◆ **TASK INSTRUCTIONS**:
Given the material below, output exactly the lines from the line with "TPEGhana051_0501 (RodA) [ASV58151.1]" to the line with "Organism: Kroppenstedtia eburnea", both ends included, and no other lines.
=== Section Start ===
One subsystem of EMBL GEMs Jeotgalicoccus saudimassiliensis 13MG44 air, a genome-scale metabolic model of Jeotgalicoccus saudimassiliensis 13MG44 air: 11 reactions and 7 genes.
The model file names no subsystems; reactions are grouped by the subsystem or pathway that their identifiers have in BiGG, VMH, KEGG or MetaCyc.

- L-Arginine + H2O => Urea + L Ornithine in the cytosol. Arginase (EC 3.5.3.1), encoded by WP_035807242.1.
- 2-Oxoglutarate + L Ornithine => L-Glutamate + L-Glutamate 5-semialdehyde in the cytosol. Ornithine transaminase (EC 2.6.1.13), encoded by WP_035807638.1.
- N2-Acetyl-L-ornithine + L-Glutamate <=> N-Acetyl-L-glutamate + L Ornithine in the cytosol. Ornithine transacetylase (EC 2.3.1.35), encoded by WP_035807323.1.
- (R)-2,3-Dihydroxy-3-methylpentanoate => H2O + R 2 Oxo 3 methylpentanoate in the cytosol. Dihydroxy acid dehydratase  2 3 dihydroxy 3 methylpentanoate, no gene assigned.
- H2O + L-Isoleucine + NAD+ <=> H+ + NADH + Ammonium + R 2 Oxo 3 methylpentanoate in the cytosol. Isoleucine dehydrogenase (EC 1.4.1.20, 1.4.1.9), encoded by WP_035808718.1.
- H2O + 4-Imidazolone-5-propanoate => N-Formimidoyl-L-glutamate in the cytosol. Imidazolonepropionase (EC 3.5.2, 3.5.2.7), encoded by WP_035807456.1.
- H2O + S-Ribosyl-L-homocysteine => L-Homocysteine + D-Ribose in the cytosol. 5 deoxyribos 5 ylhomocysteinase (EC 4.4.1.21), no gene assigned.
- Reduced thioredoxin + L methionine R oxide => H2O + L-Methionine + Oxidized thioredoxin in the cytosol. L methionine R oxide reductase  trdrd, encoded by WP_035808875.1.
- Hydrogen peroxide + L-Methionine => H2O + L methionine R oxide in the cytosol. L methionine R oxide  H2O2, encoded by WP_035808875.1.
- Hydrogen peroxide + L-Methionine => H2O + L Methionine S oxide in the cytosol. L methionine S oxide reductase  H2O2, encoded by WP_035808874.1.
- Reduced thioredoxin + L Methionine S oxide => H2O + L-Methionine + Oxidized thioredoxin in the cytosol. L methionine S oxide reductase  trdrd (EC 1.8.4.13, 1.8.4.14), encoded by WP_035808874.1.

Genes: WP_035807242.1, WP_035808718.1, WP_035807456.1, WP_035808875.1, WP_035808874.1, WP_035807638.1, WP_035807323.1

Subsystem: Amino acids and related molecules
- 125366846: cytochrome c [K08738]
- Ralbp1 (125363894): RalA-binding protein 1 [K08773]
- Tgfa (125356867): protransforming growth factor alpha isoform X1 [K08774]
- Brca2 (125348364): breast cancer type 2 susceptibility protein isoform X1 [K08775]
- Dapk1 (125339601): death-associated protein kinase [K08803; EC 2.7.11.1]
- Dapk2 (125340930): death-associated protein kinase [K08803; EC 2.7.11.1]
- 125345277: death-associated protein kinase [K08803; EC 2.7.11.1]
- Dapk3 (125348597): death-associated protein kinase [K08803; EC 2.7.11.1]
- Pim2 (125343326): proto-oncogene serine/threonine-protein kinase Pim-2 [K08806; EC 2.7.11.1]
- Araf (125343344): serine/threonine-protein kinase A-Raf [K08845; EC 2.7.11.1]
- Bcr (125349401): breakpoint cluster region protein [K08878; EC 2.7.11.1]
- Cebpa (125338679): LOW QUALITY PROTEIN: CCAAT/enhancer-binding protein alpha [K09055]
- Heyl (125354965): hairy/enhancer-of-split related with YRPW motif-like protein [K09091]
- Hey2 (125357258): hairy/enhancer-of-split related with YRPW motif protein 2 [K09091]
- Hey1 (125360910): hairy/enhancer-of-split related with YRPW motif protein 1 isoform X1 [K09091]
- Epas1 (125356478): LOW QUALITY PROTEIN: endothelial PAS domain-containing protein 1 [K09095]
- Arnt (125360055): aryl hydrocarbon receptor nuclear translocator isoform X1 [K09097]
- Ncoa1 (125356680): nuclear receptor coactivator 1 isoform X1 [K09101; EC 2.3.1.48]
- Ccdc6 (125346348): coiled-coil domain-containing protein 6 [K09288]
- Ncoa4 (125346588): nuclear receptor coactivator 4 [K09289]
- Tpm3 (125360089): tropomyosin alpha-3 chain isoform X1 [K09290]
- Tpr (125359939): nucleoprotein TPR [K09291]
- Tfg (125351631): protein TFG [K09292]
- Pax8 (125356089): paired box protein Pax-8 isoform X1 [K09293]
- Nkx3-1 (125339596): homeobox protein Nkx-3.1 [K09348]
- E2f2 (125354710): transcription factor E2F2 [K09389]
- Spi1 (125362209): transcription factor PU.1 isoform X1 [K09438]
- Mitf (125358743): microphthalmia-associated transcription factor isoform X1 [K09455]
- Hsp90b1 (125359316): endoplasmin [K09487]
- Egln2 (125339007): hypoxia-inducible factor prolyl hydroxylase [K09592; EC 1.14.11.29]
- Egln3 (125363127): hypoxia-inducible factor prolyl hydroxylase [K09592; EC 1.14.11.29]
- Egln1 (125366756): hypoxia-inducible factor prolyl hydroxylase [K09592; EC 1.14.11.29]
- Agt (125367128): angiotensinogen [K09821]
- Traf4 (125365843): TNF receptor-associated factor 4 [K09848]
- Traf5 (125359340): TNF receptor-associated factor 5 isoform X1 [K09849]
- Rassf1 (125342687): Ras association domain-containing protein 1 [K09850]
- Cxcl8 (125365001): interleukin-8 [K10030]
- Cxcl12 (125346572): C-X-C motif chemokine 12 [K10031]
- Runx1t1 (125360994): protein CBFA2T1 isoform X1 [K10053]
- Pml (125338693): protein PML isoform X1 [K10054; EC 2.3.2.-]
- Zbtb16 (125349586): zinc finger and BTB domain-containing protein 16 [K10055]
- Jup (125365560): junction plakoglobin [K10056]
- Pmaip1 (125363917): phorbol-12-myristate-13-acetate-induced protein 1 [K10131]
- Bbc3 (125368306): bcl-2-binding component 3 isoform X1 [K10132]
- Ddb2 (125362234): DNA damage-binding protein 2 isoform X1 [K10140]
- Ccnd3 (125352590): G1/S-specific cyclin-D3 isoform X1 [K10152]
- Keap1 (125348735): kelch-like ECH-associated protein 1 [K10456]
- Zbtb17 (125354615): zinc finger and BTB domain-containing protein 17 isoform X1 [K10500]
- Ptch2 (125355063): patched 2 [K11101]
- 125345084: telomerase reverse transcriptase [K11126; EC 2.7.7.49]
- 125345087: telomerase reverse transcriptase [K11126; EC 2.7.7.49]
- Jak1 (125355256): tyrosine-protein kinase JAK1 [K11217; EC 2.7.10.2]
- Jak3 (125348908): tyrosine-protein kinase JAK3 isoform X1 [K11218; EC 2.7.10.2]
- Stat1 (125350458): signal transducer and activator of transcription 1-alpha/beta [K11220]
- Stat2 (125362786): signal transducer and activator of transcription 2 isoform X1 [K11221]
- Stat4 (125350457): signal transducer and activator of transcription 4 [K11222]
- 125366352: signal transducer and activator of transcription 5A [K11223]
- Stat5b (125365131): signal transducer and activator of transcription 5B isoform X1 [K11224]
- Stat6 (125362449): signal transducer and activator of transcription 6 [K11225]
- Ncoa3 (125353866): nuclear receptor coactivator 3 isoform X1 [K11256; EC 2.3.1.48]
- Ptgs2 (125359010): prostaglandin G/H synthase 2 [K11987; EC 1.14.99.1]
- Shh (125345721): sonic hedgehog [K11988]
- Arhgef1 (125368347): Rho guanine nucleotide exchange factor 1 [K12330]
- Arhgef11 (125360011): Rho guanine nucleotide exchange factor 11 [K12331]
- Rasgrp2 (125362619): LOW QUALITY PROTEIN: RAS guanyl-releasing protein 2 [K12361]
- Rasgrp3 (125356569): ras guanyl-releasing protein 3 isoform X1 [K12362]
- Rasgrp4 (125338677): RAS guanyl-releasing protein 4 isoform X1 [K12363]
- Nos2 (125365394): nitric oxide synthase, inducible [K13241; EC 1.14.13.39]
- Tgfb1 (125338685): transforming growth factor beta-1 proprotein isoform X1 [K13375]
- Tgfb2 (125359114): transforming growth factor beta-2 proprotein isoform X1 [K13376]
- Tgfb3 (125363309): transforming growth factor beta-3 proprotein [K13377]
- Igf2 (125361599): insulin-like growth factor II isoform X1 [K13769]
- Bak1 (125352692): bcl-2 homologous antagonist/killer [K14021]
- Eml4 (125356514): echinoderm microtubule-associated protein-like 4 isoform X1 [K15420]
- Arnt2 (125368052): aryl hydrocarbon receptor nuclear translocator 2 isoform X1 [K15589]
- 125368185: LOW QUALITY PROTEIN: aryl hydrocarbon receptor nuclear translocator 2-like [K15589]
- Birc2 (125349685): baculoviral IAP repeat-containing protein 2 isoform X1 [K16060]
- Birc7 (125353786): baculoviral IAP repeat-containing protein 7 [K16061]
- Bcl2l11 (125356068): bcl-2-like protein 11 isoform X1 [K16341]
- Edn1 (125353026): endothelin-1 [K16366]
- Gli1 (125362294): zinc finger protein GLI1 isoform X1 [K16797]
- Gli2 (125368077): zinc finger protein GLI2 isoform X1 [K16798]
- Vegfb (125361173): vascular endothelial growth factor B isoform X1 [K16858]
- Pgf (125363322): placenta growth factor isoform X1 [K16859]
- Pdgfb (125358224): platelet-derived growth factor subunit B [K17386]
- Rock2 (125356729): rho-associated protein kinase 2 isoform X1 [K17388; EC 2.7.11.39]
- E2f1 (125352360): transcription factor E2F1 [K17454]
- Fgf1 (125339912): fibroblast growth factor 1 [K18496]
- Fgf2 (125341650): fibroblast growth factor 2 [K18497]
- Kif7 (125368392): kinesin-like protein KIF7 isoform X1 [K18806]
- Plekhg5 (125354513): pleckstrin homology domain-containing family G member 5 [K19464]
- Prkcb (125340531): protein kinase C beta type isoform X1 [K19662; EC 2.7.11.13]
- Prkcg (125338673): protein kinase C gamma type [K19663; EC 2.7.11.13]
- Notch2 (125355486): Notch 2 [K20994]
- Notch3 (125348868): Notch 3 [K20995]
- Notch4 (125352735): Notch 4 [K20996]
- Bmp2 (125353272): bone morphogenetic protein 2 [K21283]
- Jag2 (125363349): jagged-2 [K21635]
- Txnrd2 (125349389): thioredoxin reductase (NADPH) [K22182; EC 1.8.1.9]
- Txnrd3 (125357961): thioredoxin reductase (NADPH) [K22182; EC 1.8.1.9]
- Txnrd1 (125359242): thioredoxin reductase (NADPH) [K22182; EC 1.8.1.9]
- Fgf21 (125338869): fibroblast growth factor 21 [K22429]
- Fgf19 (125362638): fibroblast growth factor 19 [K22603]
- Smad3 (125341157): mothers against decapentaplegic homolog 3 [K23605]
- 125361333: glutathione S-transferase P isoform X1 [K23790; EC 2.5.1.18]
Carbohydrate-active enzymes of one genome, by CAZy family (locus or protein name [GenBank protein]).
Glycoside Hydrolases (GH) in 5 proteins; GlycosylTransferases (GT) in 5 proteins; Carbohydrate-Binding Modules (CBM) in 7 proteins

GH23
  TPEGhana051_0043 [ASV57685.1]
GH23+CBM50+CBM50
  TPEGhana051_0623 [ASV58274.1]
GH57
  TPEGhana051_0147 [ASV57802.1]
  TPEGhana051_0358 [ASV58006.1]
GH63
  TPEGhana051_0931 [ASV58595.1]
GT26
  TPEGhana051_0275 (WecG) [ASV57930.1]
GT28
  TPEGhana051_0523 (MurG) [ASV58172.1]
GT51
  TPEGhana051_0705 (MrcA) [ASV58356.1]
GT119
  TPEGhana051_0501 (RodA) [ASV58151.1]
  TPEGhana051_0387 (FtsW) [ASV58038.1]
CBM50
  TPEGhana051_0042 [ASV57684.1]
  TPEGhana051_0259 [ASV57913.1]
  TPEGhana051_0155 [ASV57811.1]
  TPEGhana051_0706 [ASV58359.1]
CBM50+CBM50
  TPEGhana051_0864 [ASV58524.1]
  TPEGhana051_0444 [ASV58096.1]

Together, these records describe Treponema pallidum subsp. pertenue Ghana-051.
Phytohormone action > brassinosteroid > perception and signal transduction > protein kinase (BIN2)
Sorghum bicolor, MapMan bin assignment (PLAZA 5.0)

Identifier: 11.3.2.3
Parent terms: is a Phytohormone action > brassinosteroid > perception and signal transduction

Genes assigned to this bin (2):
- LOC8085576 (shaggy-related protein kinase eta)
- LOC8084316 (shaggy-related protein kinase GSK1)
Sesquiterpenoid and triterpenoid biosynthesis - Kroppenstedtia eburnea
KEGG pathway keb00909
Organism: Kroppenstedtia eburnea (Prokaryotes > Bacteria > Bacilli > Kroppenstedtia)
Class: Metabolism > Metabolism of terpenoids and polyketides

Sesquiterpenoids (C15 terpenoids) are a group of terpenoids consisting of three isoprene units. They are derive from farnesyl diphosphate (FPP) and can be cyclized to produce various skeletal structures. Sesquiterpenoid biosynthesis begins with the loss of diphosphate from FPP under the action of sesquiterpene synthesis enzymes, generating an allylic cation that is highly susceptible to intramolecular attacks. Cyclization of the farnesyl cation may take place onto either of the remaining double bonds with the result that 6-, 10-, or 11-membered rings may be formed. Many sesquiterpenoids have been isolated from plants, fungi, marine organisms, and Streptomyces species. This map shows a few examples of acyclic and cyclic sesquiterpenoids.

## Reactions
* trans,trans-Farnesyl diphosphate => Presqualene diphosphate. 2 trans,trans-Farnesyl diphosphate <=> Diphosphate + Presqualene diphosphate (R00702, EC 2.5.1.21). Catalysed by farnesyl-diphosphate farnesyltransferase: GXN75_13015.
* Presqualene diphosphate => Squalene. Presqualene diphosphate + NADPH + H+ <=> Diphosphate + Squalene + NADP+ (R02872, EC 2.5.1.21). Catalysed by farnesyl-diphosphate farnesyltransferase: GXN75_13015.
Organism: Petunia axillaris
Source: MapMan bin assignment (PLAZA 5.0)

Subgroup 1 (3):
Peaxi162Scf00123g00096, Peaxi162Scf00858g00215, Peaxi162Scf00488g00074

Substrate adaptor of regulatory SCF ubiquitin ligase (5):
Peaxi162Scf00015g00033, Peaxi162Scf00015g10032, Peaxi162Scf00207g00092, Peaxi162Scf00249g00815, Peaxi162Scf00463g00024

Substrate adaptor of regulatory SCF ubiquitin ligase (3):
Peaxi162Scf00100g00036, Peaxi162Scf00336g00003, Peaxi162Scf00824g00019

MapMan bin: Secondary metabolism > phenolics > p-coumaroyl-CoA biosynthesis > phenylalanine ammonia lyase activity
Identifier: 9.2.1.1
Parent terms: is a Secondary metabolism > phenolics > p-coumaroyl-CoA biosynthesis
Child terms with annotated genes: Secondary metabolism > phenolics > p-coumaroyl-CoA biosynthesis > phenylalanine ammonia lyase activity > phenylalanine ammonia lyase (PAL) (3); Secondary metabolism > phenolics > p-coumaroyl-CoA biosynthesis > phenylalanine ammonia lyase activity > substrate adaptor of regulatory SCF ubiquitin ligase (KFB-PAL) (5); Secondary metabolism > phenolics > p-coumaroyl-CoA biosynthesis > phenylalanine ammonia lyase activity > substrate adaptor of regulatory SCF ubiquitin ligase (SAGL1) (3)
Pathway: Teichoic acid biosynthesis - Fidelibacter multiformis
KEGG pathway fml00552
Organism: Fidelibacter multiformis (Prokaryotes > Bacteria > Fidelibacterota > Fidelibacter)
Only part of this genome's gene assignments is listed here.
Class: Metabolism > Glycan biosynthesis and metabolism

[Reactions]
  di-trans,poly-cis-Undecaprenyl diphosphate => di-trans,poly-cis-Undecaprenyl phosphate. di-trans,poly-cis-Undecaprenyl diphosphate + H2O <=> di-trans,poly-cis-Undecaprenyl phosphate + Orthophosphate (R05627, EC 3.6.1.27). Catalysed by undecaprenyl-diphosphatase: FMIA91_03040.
=== Section End ===
◆ **ANSWER TO THE EXERCISE**:
  TPEGhana051_0501 (RodA) [ASV58151.1]
  TPEGhana051_0387 (FtsW) [ASV58038.1]
CBM50
  TPEGhana051_0042 [ASV57684.1]
  TPEGhana051_0259 [ASV57913.1]
  TPEGhana051_0155 [ASV57811.1]
  TPEGhana051_0706 [ASV58359.1]
CBM50+CBM50
  TPEGhana051_0864 [ASV58524.1]
  TPEGhana051_0444 [ASV58096.1]

Together, these records describe Treponema pallidum subsp. pertenue Ghana-051.
Phytohormone action > brassinosteroid > perception and signal transduction > protein kinase (BIN2)
Sorghum bicolor, MapMan bin assignment (PLAZA 5.0)

Identifier: 11.3.2.3
Parent terms: is a Phytohormone action > brassinosteroid > perception and signal transduction

Genes assigned to this bin (2):
- LOC8085576 (shaggy-related protein kinase eta)
- LOC8084316 (shaggy-related protein kinase GSK1)
Sesquiterpenoid and triterpenoid biosynthesis - Kroppenstedtia eburnea
KEGG pathway keb00909
Organism: Kroppenstedtia eburnea (Prokaryotes > Bacteria > Bacilli > Kroppenstedtia)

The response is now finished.